ACTIVITY :: Looking at the records below, please work out how many lines contain the word "solute" and give the number alone.

STUDY MATERIAL ::
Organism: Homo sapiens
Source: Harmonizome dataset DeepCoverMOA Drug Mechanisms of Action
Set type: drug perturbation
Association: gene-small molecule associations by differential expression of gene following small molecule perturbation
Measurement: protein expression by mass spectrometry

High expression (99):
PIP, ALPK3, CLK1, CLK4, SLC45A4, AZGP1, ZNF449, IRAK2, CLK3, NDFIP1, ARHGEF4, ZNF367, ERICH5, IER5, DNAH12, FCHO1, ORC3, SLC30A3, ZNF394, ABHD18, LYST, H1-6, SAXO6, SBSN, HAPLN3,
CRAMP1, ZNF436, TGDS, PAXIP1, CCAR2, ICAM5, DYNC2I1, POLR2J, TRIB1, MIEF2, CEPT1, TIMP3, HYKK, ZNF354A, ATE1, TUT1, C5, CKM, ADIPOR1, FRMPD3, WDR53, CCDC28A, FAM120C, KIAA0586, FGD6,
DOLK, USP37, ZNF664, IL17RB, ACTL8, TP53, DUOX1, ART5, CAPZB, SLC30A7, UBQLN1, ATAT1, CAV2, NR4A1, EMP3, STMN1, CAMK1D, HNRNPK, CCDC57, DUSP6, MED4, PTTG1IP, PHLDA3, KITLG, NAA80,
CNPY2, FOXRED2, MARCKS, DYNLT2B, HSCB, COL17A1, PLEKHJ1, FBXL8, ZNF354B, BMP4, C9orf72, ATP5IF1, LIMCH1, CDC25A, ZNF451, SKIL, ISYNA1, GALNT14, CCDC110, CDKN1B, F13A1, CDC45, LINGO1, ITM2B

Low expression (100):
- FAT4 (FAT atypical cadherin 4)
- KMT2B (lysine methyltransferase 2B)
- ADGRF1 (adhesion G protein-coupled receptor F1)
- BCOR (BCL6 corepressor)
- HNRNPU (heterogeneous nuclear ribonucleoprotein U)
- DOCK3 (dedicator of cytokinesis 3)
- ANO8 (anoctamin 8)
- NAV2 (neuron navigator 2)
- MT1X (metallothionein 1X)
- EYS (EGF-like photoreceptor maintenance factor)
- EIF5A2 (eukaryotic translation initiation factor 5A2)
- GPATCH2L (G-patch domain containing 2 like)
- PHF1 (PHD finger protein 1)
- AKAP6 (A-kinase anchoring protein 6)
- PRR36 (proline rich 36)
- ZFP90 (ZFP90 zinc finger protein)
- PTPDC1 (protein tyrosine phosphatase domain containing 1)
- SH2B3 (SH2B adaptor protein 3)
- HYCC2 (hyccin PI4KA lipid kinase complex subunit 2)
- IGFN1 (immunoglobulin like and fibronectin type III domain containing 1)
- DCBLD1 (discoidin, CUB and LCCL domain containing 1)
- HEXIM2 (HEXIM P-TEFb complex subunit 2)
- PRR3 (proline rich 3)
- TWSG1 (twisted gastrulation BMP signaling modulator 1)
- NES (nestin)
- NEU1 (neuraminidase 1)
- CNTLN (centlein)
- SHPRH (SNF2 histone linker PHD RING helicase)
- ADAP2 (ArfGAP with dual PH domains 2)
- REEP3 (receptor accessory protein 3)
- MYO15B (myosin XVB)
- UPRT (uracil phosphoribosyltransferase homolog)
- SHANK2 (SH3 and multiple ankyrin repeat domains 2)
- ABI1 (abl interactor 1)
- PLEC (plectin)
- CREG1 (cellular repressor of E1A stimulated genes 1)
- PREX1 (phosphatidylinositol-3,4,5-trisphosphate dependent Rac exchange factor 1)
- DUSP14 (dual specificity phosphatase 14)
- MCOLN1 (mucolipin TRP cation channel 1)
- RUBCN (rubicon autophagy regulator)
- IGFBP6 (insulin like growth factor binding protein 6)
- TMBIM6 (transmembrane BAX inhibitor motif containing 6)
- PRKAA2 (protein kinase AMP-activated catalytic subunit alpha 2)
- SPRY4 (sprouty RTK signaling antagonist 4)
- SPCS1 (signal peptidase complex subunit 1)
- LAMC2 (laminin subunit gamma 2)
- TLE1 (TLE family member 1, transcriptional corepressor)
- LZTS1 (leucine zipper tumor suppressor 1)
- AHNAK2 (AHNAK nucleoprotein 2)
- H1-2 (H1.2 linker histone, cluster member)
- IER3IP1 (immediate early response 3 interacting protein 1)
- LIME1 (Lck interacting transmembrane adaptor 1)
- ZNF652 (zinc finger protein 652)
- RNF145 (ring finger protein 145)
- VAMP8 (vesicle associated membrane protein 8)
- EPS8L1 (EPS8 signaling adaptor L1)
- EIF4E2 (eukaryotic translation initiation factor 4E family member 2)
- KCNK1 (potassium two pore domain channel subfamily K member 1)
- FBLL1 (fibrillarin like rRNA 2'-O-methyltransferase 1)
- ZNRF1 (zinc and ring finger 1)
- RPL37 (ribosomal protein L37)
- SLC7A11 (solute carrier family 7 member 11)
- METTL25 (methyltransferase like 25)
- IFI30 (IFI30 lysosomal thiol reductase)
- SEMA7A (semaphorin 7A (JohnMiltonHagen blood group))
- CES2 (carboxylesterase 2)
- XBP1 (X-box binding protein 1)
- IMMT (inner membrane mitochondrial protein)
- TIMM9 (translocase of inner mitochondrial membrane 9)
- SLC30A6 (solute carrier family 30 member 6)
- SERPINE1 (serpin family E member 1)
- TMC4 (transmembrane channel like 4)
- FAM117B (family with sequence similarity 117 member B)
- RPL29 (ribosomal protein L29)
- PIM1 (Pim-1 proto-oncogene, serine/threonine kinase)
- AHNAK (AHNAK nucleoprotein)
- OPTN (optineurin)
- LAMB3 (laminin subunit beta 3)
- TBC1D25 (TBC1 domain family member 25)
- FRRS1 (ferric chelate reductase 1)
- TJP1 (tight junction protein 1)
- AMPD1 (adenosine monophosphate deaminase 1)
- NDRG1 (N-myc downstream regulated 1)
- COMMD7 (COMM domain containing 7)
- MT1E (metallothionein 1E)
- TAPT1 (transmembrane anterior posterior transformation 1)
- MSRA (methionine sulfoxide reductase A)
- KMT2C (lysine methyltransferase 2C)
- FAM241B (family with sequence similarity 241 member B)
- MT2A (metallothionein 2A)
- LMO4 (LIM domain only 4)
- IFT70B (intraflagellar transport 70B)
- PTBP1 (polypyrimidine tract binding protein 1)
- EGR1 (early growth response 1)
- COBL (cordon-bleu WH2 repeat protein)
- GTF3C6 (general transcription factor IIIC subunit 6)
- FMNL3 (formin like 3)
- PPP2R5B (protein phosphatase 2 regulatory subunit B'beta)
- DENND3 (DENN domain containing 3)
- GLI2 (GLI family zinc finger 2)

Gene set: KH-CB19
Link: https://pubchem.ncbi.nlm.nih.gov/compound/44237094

TASK OUTPUT :: 2